La definizione esatta è: aspetto e comportamento di una comunità sociale secondo il gusto particolare del momento. Nulla di strano.
Anche la cucina è soggetta alle mode. In linea di massima, c’è sempre una ragione profonda a giustificare il fatto che una tradizione venga arricchita da stimoli esterni, mentre magari un’altra no, pur essendo uguali gli stimoli. Quindi, ad esempio, che la patata, domesticata 10mila anni or sono nelle Ande, abbia avuto successo in Europa prima nel mondo nordico che nel mondo mediterraneo è «logico», dato che era una coltura estremamente produttiva in quei climi.
Però esistono mode che «accadono» e spiegarne a fondo il perché è difficilissimo. Una delle mode della cucina più dominanti oggigiorno, in tutto il mondo, a livello alto, è quella dell’Asia Orientale. All’inizio, esistevano locali solo cinesi popolari, poi prese piede la cucina giapponese di alto livello: ma è un processo avviatosi solo da 50 anni circa, ed è dunque una tendenza recente. Premessa: in genere la cucina «degli altri» arriva al seguito degli emigrati e quindi è la versione popolare di una cucina che portano seco. E gli emigrati giapponesi arrivati da poveri nell’allora ricca America Latina nell’800 portarono con sé la loro cucina popolare, ibridandola con la cucina locale in una sintesi di gran… moda che oggi si chiama nikkei. Invece l’alta cucina giapponese arrivò al seguito dei manager giapponesi che lavoravano negli Usa e in Europa. E boom fu, al punto che i «grandi & importanti locali» molto formali, da sempre un monopolio francese, furono affiancati da altri altrettanto importanti giapponesi.
Diverso fu il destino della cucina cinese, mentre lo stesso discorso vale per quella indiana, anzi quelle indiane, ché sono di diverse tradizioni. Arrivò dapprima la cucina popolare della zona da dove venivano gli emigrati, attorno a Canton, e si basò sostanzialmente su un prezzo imbattibile. Solo dopo, negli ultimi anni, è arrivata la cucina pechinese o imperiale, di alta gamma e costosa.

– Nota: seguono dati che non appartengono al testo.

One subsystem of Lactobacillus nodensis DSM 19682 = JCM 14932 = NBRC 107160 (Tjmoutinho/Lactobacillus), a genome-scale metabolic model of Companilactobacillus nodensis DSM 19682 = JCM 14932 = NBRC 107160: 4 reactions and 2 genes.
The model file names no subsystems; reactions are grouped by the subsystem or pathway that their identifiers have in BiGG, VMH, KEGG or MetaCyc.

1. rxn07875, EC 1.2.1.-, 1.2.1.86
   H2O + NAD + Geranial <=> NADH + 2 H+ + Geranic acid  (cytosol)
   Genes: 1423775_._5_._peg_._2609

2. 3-hydroxy-3-(4-methylpent-3-en-1-yl)glutaryl-CoA acetate-lyase (7-methyl-3-oxooct-6-enoyl-CoA-forming), EC 4.1.3.26, 4.1.3.4
   3-Hydroxy-3-(4-methylpent-3-en-1-yl)glutaryl-CoA <=> Acetate + 7-Methyl-3-oxo-6-octenoyl-CoA  (cytosol)
   Genes: 1423775_._5_._peg_._2065

3. rxn07876, EC 1.2.1.-
   H2O + NAD + (R)-(+)-Citronellal <=> NADH + 2 H+ + Citronellate  (cytosol)
   Genes: 1423775_._5_._peg_._2609

4. rxn07885, EC 1.2.1.-
   H2O + NAD + (S)-(-)-Citronellal <=> NADH + 2 H+ + Citronellate  (cytosol)
   Genes: 1423775_._5_._peg_._2609

Subsystem: Geraniol degradation
Glycolysis (Embden-Meyerhof pathway), glucose => pyruvate (module M00001, complete in this genome)
Step 1: alpha-D-Glucose => alpha-D-Glucose 6-phosphate. ATP + alpha-D-Glucose <=> ADP + alpha-D-Glucose 6-phosphate (R01786, EC 2.7.1.2). Catalysed by glucokinase: glk (NLZ15_15720).
Step 2: alpha-D-Glucose 6-phosphate <=> D-Fructose 6-phosphate. Reaction R13199 (pgi, NLZ15_03040), as in step 9 of module M00004.
Step 3: D-Fructose 6-phosphate => D-Fructose 1,6-bisphosphate. ATP + D-Fructose 6-phosphate <=> ADP + D-Fructose 1,6-bisphosphate (R00756, EC 2.7.1.11). Catalysed by 6-phosphofructokinase 1: pfkA (NLZ15_21670); 6-phosphofructokinase 2: pfkB (NLZ15_12140).
Step 4: D-Fructose 1,6-bisphosphate <=> Glycerone phosphate + D-Glyceraldehyde 3-phosphate (R01068, EC 4.1.2.13). Catalysed by fructose-bisphosphate aldolase, class II: fbaA (NLZ15_03625), NLZ15_20410; fructose-bisphosphate aldolase, class I: fbaB (NLZ15_14350).
Step 5: Glycerone phosphate <=> D-Glyceraldehyde 3-phosphate. D-Glyceraldehyde 3-phosphate <=> Glycerone phosphate (R01015, EC 5.3.1.1). Catalysed by triosephosphate isomerase (TIM): NLZ15_15040, tpiA (NLZ15_21630).
Step 6: D-Glyceraldehyde 3-phosphate <=> 3-Phospho-D-glyceroyl phosphate. D-Glyceraldehyde 3-phosphate + Orthophosphate + NAD+ <=> 3-Phospho-D-glyceroyl phosphate + NADH + H+ (R01061, EC 1.2.1.12). Catalysed by glyceraldehyde 3-phosphate dehydrogenase (phosphorylating): gap (NLZ15_09240), gapA (NLZ15_12305).
Step 7: 3-Phospho-D-glyceroyl phosphate <=> 3-Phospho-D-glycerate. ATP + 3-Phospho-D-glycerate <=> ADP + 3-Phospho-D-glyceroyl phosphate (R01512, EC 2.7.2.3). Catalysed by phosphoglycerate kinase: pgk (NLZ15_03620).
Step 8: 3-Phospho-D-glycerate <=> 2-Phospho-D-glycerate. 2-Phospho-D-glycerate <=> 3-Phospho-D-glycerate (R01518, EC 5.4.2.11, 5.4.2.12). Catalysed by 2,3-bisphosphoglycerate-dependent phosphoglycerate mutase: gpmA (NLZ15_07335); 2,3-bisphosphoglycerate-independent phosphoglycerate mutase: gpmM (NLZ15_21725); 2,3-bisphosphoglycerate-dependent phosphoglycerate mutase: gpmB (NLZ15_02830).
Step 9: 2-Phospho-D-glycerate <=> Phosphoenolpyruvate. 2-Phospho-D-glycerate <=> Phosphoenolpyruvate + H2O (R00658, EC 4.2.1.11). Catalysed by enolase 1/2/3: eno (NLZ15_04265).
Step 10: Phosphoenolpyruvate => Pyruvate. ATP + Pyruvate <=> ADP + Phosphoenolpyruvate (R00200, EC 2.7.1.40). Catalysed by pyruvate kinase: pykF (NLZ15_11945), pyk (NLZ15_12980).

E dunque quali sono le caratteristiche gastronomiche di questa moda? Proverò a fornire un elenco a punti, per sottolinearne gli aspetti principali, suggerendovi tra le righe come approcciarvi.

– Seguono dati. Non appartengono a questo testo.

Path2Models BMID000000141374: Lysine biosynthesis
Organism: Bacillus weihenstephanensis (strain KBAB4)
18 reactions and 35 genes.
The model assigns no subsystems; reactions are grouped by the KEGG pathway of their KEGG reaction. Arrows are two-way because the pipeline did not curate directions.

1. ATP:L-aspartate 4-phosphotransferase (MNXR861_i), EC 2.7.2.4
   ATP + L-aspartate(1-) ⇌ 4-phosphonato-L-aspartic acid(2-) + ADP  (intracellular)
   Genes: BcerKBAB4_1675 or BcerKBAB4_3569 or MetaCyc_GHRU_1791_MONOMER or MetaCyc_GHRU_3684_MONOMER

2. L-Aspartate-4-semialdehyde:NADP+ oxidoreductase (phosphorylating) (MNXR832_i), EC 1.2.1.11
   H(+) + 4-phosphonato-L-aspartic acid(2-) + NADPH ⇌ L-aspartate 4-semialdehyde + NADP(+) + phosphate  (intracellular)
   Genes: BcerKBAB4_2241 or BcerKBAB4_3570 or MetaCyc_GHRU_2357_MONOMER or MetaCyc_GHRU_3685_MONOMER

3. L-Homoserine:NAD+ oxidoreductase (MNXR3044_i), EC 1.1.1.3
   H(+) + NADH(2-) + L-aspartate 4-semialdehyde ⇌ L-homoserine zwitterion + NAD(+)  (intracellular)
   Genes: BcerKBAB4_1833 or BcerKBAB4_2526 or BcerKBAB4_5197

4. L-homoserine:NADP+ oxidoreductase (MNXR3045_i), EC 1.1.1.3
   H(+) + L-aspartate 4-semialdehyde + NADPH ⇌ L-homoserine zwitterion + NADP(+)  (intracellular)
   Genes: BcerKBAB4_1833 or BcerKBAB4_2526 or BcerKBAB4_5197 or MetaCyc_GHRU_1949_MONOMER or MetaCyc_GHRU_2642_MONOMER or MetaCyc_GHRU_5341_MONOMER

5. 2,3,4,5-Tetrahydrodipicolinate:NADP+ oxidoreductase (MNXR1556_i), EC 1.3.1.26
   H(+) + NADPH + (S)-2,3-dihydrodipicolinate ⇌ (S)-2,3,4,5-tetrahydrodipicolinate(2-) + NADP(+)  (intracellular)
   Genes: BcerKBAB4_1458

6. LysW-gamma-L-alpha-aminoadipate 6-semialdehyde:NADP+ 6-oxidoreductase (phosphorylating) (MNXR19007_i), EC 1.2.1.-
   H(+) + LysW-gamma-L-alpha-aminoadipyl 6-phosphate + NADPH ⇌ 2 H(+) + LysW-gamma-L-alpha-aminoadipate 6-semialdehyde + NADP(+) + phosphate  (intracellular)
   Genes: BcerKBAB4_0615

7. 2,3,4,5-Tetrahydrodipicolinate:NAD+ oxidoreductase (MNXR15595_i), EC 1.3.1.26
   H(+) + NADH(2-) + (S)-2,3-dihydrodipicolinate ⇌ (S)-2,3,4,5-tetrahydrodipicolinate(2-) + NAD(+)  (intracellular)
   Genes: BcerKBAB4_1458

8. Acetyl-CoA:L-2,3,4,5-tetrahydrodipicolinate N2-acetyltransferase (MNXR7835_i), EC 2.3.1.89
   H2O + acetyl-CoA(4-) + (S)-2,3,4,5-tetrahydrodipicolinate(2-) ⇌ CoA + (S)-2-acetamido-6-oxopimelate(2-)  (intracellular)
   Genes: BcerKBAB4_3808

9. R04467 (MNXR36038_i), EC 2.6.1.-
   (S)-2-acetamido-6-oxopimelate(2-) + L-glutamate ⇌ N-acetyl-LL-2,6-diaminopimelate(1-) + 2-oxoglutarate  (intracellular)
   Genes: BcerKBAB4_3837

10. N6-Acetyl-LL-2,6-diaminoheptanedioate amidohydrolase (MNXR6536_i), EC 3.5.1.47
   acetate + (2S,6S)-2,6-diaminopimelic acid dizwitterion ⇌ N-acetyl-LL-2,6-diaminopimelate(1-) + H2O  (intracellular)
   Genes: BcerKBAB4_3807

11. R04336 (MNXR15641_i), EC 3.5.99.-
   H(+) + H2O + (S)-2,3,4,5-tetrahydrodipicolinate(2-) ⇌ (S)-2-amino-6-oxopimelate  (intracellular)

12. L-aspartate-4-semialdehyde hydro-lyase [adding pyruvate and cyclizing; (2S,4S)-4-hydroxy-2,3,4,5-tetrahydrodipicolinate-forming] (MNXR61396_i), EC 4.3.3.-, 4.3.3.7
   pyruvate + L-aspartate 4-semialdehyde ⇌ H(+) + H2O + (4S)-4-hydroxy-2,3,4,5-tetrahydro-(2S)-dipicolinate  (intracellular)
   Genes: BcerKBAB4_2635 or BcerKBAB4_3568 or MetaCyc_GHRU_2750_MONOMER or MetaCyc_GHRU_3683_MONOMER

13. UDP-N-acetylmuramoyl-L-alanyl-D-glutamyl-meso-2,6-diaminoheptanedioate:D-alanyl-D-alanine ligase(ADP-forming) (MNXR5251_i), EC 6.3.2.10, 6.3.2.15
   H(+) + UDP-N-acetylmuramoyl-L-alanyl-D-glutamyl-6-carboxy-L-lysyl-D-alanyl-D-alanine + ADP + phosphate ⇌ UDP-N-acetylmuramoyl-L-alanyl-D-gamma-glutamyl-meso-2,6-diaminoheptanedioate(4-) + ATP + D-alanyl-D-alanine  (intracellular)
   Genes: BcerKBAB4_0224 or BcerKBAB4_2019 or MetaCyc_GHRU_265_MONOMER or MetaCyc_GHRU_2135_MONOMER

14. UDP-N-acetylmuramoyl-L-alanyl-D-glutamate:(L)-meso-2,6-diaminoheptanedioate gamma-ligase (ADP-forming) (MNXR5186_i), EC 6.3.2.13
   H(+) + UDP-N-acetylmuramoyl-L-alanyl-D-gamma-glutamyl-meso-2,6-diaminoheptanedioate(4-) + ADP + phosphate ⇌ ATP + meso-2,6-diaminopimelic acid dizwitterion + UDP-N-acetylmuramoyl-L-alanyl-D-glutamate(4-)  (intracellular)
   Genes: BcerKBAB4_3741 or MetaCyc_GHRU_3856_MONOMER

15. LL-2,6-Diaminoheptanedioate 2-epimerase (MNXR1432_i), EC 5.1.1.7
   (2S,6S)-2,6-diaminopimelic acid dizwitterion ⇌ meso-2,6-diaminopimelic acid dizwitterion  (intracellular)
   Genes: BcerKBAB4_4756 or MetaCyc_GHRU_4899_MONOMER

16. meso-2,6-diaminoheptanedioate carboxy-lyase (L-lysine-forming) (MNXR1430_i), EC 4.1.1.20
   H(+) + meso-2,6-diaminopimelic acid dizwitterion ⇌ CO(2) + L-lysinium(1+)  (intracellular)
   Genes: BcerKBAB4_1342 or MetaCyc_GHRU_1459_MONOMER

17. N-Succinyl-LL-2,6-diaminoheptanedioate amidohydrolase (MNXR4792_i), EC 3.5.1.18
   succinate(2-) + (2S,6S)-2,6-diaminopimelic acid dizwitterion ⇌ N-(3-carboxylatopropionyl)-LL-2,6-diaminopimelate(2-) + H2O  (intracellular)
   Genes: BcerKBAB4_4535

18. 2-Hydroxybutane-1,2,4-tricarboxylate hydro-lyase (MNXR3441_i), EC 4.2.1.114, 4.2.1.36, 4.2.1.79
   H2O + but-1-ene-1,2,4-tricarboxylate ⇌ (2R)-homocitrate  (intracellular)
   Genes: BcerKBAB4_3302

1. Tagliare sottile e cuocere rapidamente, è un precetto addirittura di Confucio, il quale così sentenziò: «Che il riso sia puro (cioè bianco, non integrale) e la carne tagliata finemente…», dando l’avallo del suo magistero al taglio sottile della carne e anche degli altri ingredienti.
2. La marinatura. Nella nostra tradizione si marinava solo la selvaggina, in Asia invece marinano tutto o quasi. Sempre per accelerare i tempi di cottura e risparmiare combustibile.
3. La scoperta del crudo, soprattutto per il pesce. C’era anche da noi questa tradizione, soprattutto nei porti, ma era ultrapopolare: si mangiavano i pescetti invenduti e i frutti di mare. In Asia, soprattutto i giapponesi, hanno del tutto sdoganata questa pratica, anche per i pesci importanti.
4. La gioia del mescolare ingredienti, anche carne e pesce, senza limiti: questo forse è stato il contributo dominante, che molto ha inciso nella nostra cucina di alta gamma.
Tutto questo e altro non solo ha fatto aprire infiniti locali che si ispirano alla gastronomia dell’Asia Orientale ma ha dato una sferzata di nuovo a tutte le cucine. Quindi è di certo una moda, ma più che mai in questo caso definirlo riduttivamente «moda» è proprio sbagliato. È un’evoluzione della cucina.